If January 1 does not signal the new year, we know of another event that is just as certain to portend a change of the annual calendar . . . Postal delivery of our internal revenue form 1040. Almost with atomic clock precision the IRS lets us know that new year's eve revelry, football games and parades can be rained on. Fortunately, the U.S. Tax collecting system is voluntary. Today, it seems that everyone is talking about the internal revenue service. We have had senate hearings about IRS abuses, members of Congress planning for abolition, IRS restructuring plans put forth by the Clinton administration, IRS internal whistleblowers (sitting behind screens) telling us how the system works and yet we still got those forms produced under the paperwork reduction act.
Many home loan borrowers have had the opportunity to submit those 1040 forms to a lender when refinancing or purchasing of a home. For many people they become the benchmark for income verification and qualification. As an owner of income property, your tax returns will show rental income from the property, your mortgage payments, rental expenses and depreciation. As a self-employed borrower or business owner, your tax returns will show your gross income and expenses. Many a self-employed borrower is caught in the classic "catch 22" . . . If you show enough income to qualify for the loan, you pay self employment taxes that make you wonder why you want to be self employed in the first place. Conversely, you can take the deductions to which you are entitled and continue to rent since you cannot qualify to buy a home based on your net income. However, once we get beyond all this and submit our returns to the IRS, many of us think that will be the last we will see of them except during (heaven forbid) an audit. This may be the last time we see them, however it may not be the last time a lender sees them.

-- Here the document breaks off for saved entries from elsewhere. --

Gut microbiome atlas model msp_0236: Fructose and mannose metabolism
Organism: [Eubacterium] ventriosum (metagenomic species pangenome msp_0236)
16 reactions.
The model file names no subsystems; reactions are grouped by the subsystem or pathway that their identifiers have in BiGG, VMH, KEGG or MetaCyc.

- NAD + Sorbitol <-> NADH + H+ + D-Fructose in the cytosol. D-Glucitol:NAD+ 2-oxidoreductase (EC 1.1.1.14, 1.1.1.15), no gene assigned.
- H+ + D-Fructose + Protein N-pros-phosphohistidine -> D-fructose-1-phosphate + Protein histidine in the cytosol. Protein-N(pai)-phosphohistidine:sugar N(pai)-phosphotransferase (EC 2.7.1.69), no gene assigned.
- ATP + D-fructose-1-phosphate -> ADP + D-fructose-1,6-bisphosphate in the cytosol. ATP:D-fructose-1-phosphate 6-phosphotransferase (EC 2.7.1.56), no gene assigned.
- D-fructose-1-phosphate -> Glycerone-phosphate + D-Glyceraldehyde in the cytosol. D-Fructose 1-phosphate D-glyceraldehyde-3-phosphate-lyase (EC 4.1.2.13), no gene assigned.
- L-Fuculose1-phosphate <-> Glycerone-phosphate + L-Lactaldehyde in the cytosol. L-Fuculose-1-phosphate lactaldehyde-lyase (EC 4.1.2.17), no gene assigned.
- L-Rhamnulose 1-phosphate <-> Glycerone-phosphate + L-Lactaldehyde in the cytosol. L-Rhamnulose-1-phosphate lactaldehyde-lyase (EC 4.1.2.19), no gene assigned.
- L-Rhamnose <-> L-Rhamnulose in the cytosol. L-Rhamnose ketol-isomerase (EC 5.3.1.14), no gene assigned.
- ATP + L-Rhamnulose <-> ADP + L-Rhamnulose 1-phosphate in the cytosol. ATP:L-rhamnulose 1-phosphotransferase (EC 2.7.1.5), no gene assigned.
- ATP + L-Fucose <-> ADP + L-Fucose 1-phosphate in the cytosol. ATP:6-deoxy-L-galactose 1-phosphotransferase (EC 2.7.1.52), no gene assigned.
- ATP + D-Allose -> ADP + D-Allose 6-phosphate in the cytosol. ATP:D-allose 6-phosphotransferase (EC 2.7.1.55), no gene assigned.
- NAD + L-Rhamnofuranose <-> NADH + H+ + L-Rhamno-1,4-lactone in the cytosol. L-Rhamnofuranose:NAD+ 1-oxidoreductase (EC 1.1.1.173), no gene assigned.
- NAD + Sorbitol 6-phosphate <-> NADH + H+ + D-fructose-6-phosphate in the cytosol. D-sorbitol-6-phosphate:NAD 2-oxidoreductase (EC 1.1.1.140), no gene assigned.
- H+ + D-Mannose + Protein N-pros-phosphohistidine -> D-mannose-6-phosphate + Protein histidine in the cytosol. Protein-N(pai)-phosphohistidine:sugar N(pai)-phosphotransferase (EC 2.7.1.69), no gene assigned.
- D-mannose-6-phosphate <-> D-Mannose1-phosphate in the cytosol. D-Mannose 6-phosphate 1,6-phosphomutase (EC 5.4.2.8), no gene assigned.
- GTP + D-Mannose1-phosphate <-> PPi + GDP-mannose in the cytosol. GTP:alpha-D-mannose-1-phosphate guanylyltransferase (EC 2.7.7.13), no gene assigned.
- H+ + D-Mannitol + Protein N-pros-phosphohistidine -> D-mannitol-1-phosphate + Protein histidine in the cytosol. Protein-N(pai)-phosphohistidine:sugar N(pai)-phosphotransferase (EC 2.7.1.69), no gene assigned.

You may have noticed that within the stack of loan documents you sign, there are a few forms produced by the IRS. Lenders want to verify one thing as they disburse their funds . . . That they will get their money back "paid as agreed." with reason, to this end the IRS is very cooperative. Many methods have evolved over the years to verify that a borrower is relaying true and complete information. There is the initial process by which verifications are sent to employer, bank, current mortgage company and other creditors to verify the facts as stated on the application. Once these are ascertained, along with items such as appraisal and title information, a lender will fund a loan. However, not all is as clear cut as it may seem.

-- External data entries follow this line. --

Reaction sequence 16
Step 1: Chorismate <=> Prephenate (R01715, EC 5.4.99.5). Catalysed by chorismate mutase: A5892_18275; chorismate mutase / prephenate dehydratase: A5892_08870.
Step 2: Prephenate => Phenylpyruvate. Prephenate <=> Phenylpyruvate + H2O + CO2 (R01373, EC 4.2.1.51, 4.2.1.91). Catalysed by cyclohexadienyl dehydratase: A5892_18630; chorismate mutase / prephenate dehydratase: A5892_08870.
Step 3: Phenylpyruvate => L-Phenylalanine. L-Phenylalanine + 2-Oxoglutarate <=> Phenylpyruvate + L-Glutamate (R00694, EC 2.6.1.1, 2.6.1.9). Catalysed by aspartate aminotransferase: A5892_04375, A5892_07805, A5892_12400, A5892_16455; aspartate aminotransferase: A5892_10300; histidinol-phosphate aminotransferase: A5892_00465, A5892_03860, A5892_19270.

Reaction sequence 17
Step 1: Pyruvate => (R)-2-Methylmalate. Reaction R07399. No gene of this genome is placed on this step.
Step 2: (R)-2-Methylmalate => 2-Methylmaleate. (R)-2-Methylmalate <=> 2-Methylmaleate + H2O (R03896, EC 4.2.1.35). Catalysed by 3-isopropylmalate/(R)-2-methylmalate dehydratase large subunit: A5892_10230; 3-isopropylmalate/(R)-2-methylmalate dehydratase small subunit: A5892_10235.
Step 3: 2-Methylmaleate => D-erythro-3-Methylmalate. 2-Methylmaleate + H2O <=> D-erythro-3-Methylmalate (R03898, EC 4.2.1.35). Catalysed by 3-isopropylmalate/(R)-2-methylmalate dehydratase large subunit: A5892_10230; 3-isopropylmalate/(R)-2-methylmalate dehydratase small subunit: A5892_10235.
Step 4: D-erythro-3-Methylmalate => 2-Oxobutanoate. 2-Oxobutanoate + CO2 + NADH + H+ <=> D-erythro-3-Methylmalate + NAD+ (R00994, EC 1.1.1.85). Catalysed by 3-isopropylmalate dehydrogenase: A5892_10240, A5892_13115.

Reaction sequence 18
Step 1: L-Methionine => S-Adenosyl-L-methionine. Orthophosphate + Diphosphate + S-Adenosyl-L-methionine <=> ATP + L-Methionine + H2O (R00177, EC 2.5.1.6). Catalysed by S-adenosylmethionine synthetase: A5892_00715.
Step 2: S-Adenosyl-L-methionine => S-Adenosyl-L-homocysteine. Reaction R10404. No gene of this genome is placed on this step.
Step 3: S-Adenosyl-L-homocysteine => S-Ribosyl-L-homocysteine. S-Adenosyl-L-homocysteine + H2O <=> S-Ribosyl-L-homocysteine + Adenine (R00194, EC 3.2.2.9). Catalysed by adenosylhomocysteine nucleosidase: A5892_00605, A5892_09710.
Step 4: S-Ribosyl-L-homocysteine => L-Homocysteine. S-Ribosyl-L-homocysteine <=> (S)-4,5-Dihydroxypentane-2,3-dione + L-Homocysteine (R01291, EC 4.4.1.21). Catalysed by S-ribosylhomocysteine lyase: A5892_09715.
Step 5: L-Homocysteine => L-Cystathionine. Reaction R10305. No gene of this genome is placed on this step.
Step 6: L-Cystathionine => L-Cysteine. Reaction R01001. No gene of this genome is placed on this step.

Within the loan documents and maybe even during the loan processing period, those irs forms appear. You, the borrower, by signing IRS form 4506 "request for copy or transcript of tax form" will allow an inquirer to obtain a copy of your tax return both for the current calendar year and possibly for three prior years. This form is used by many lenders to verify that the tax returns submitted to the lender are the same as the tax returns submitted to the IRS. There are times when they are not. Lenders tell me that they will not fund loans if the borrower refuses to sign form 4506. Many lenders employ a contract service that can retrieve tax information within 48 to 72 hours.
Even after a loan funds, lenders will do a random quality control check to verify that their internal systems are working. This "QC" audit will review and strengthen their internal controls and protect them against possible defaults. Payment defaults by borrowers during the first few months of the loan may cause investors to exercise their repurchase rights (lenders must buy back the loan from the investor) against lenders. Lenders do not want to take back non performing loans. Thus, they will protect themselves by all legal means. Lenders will also protect their financial interests and will not hesitate to file civil and/or criminal charges against fraudulent borrowers.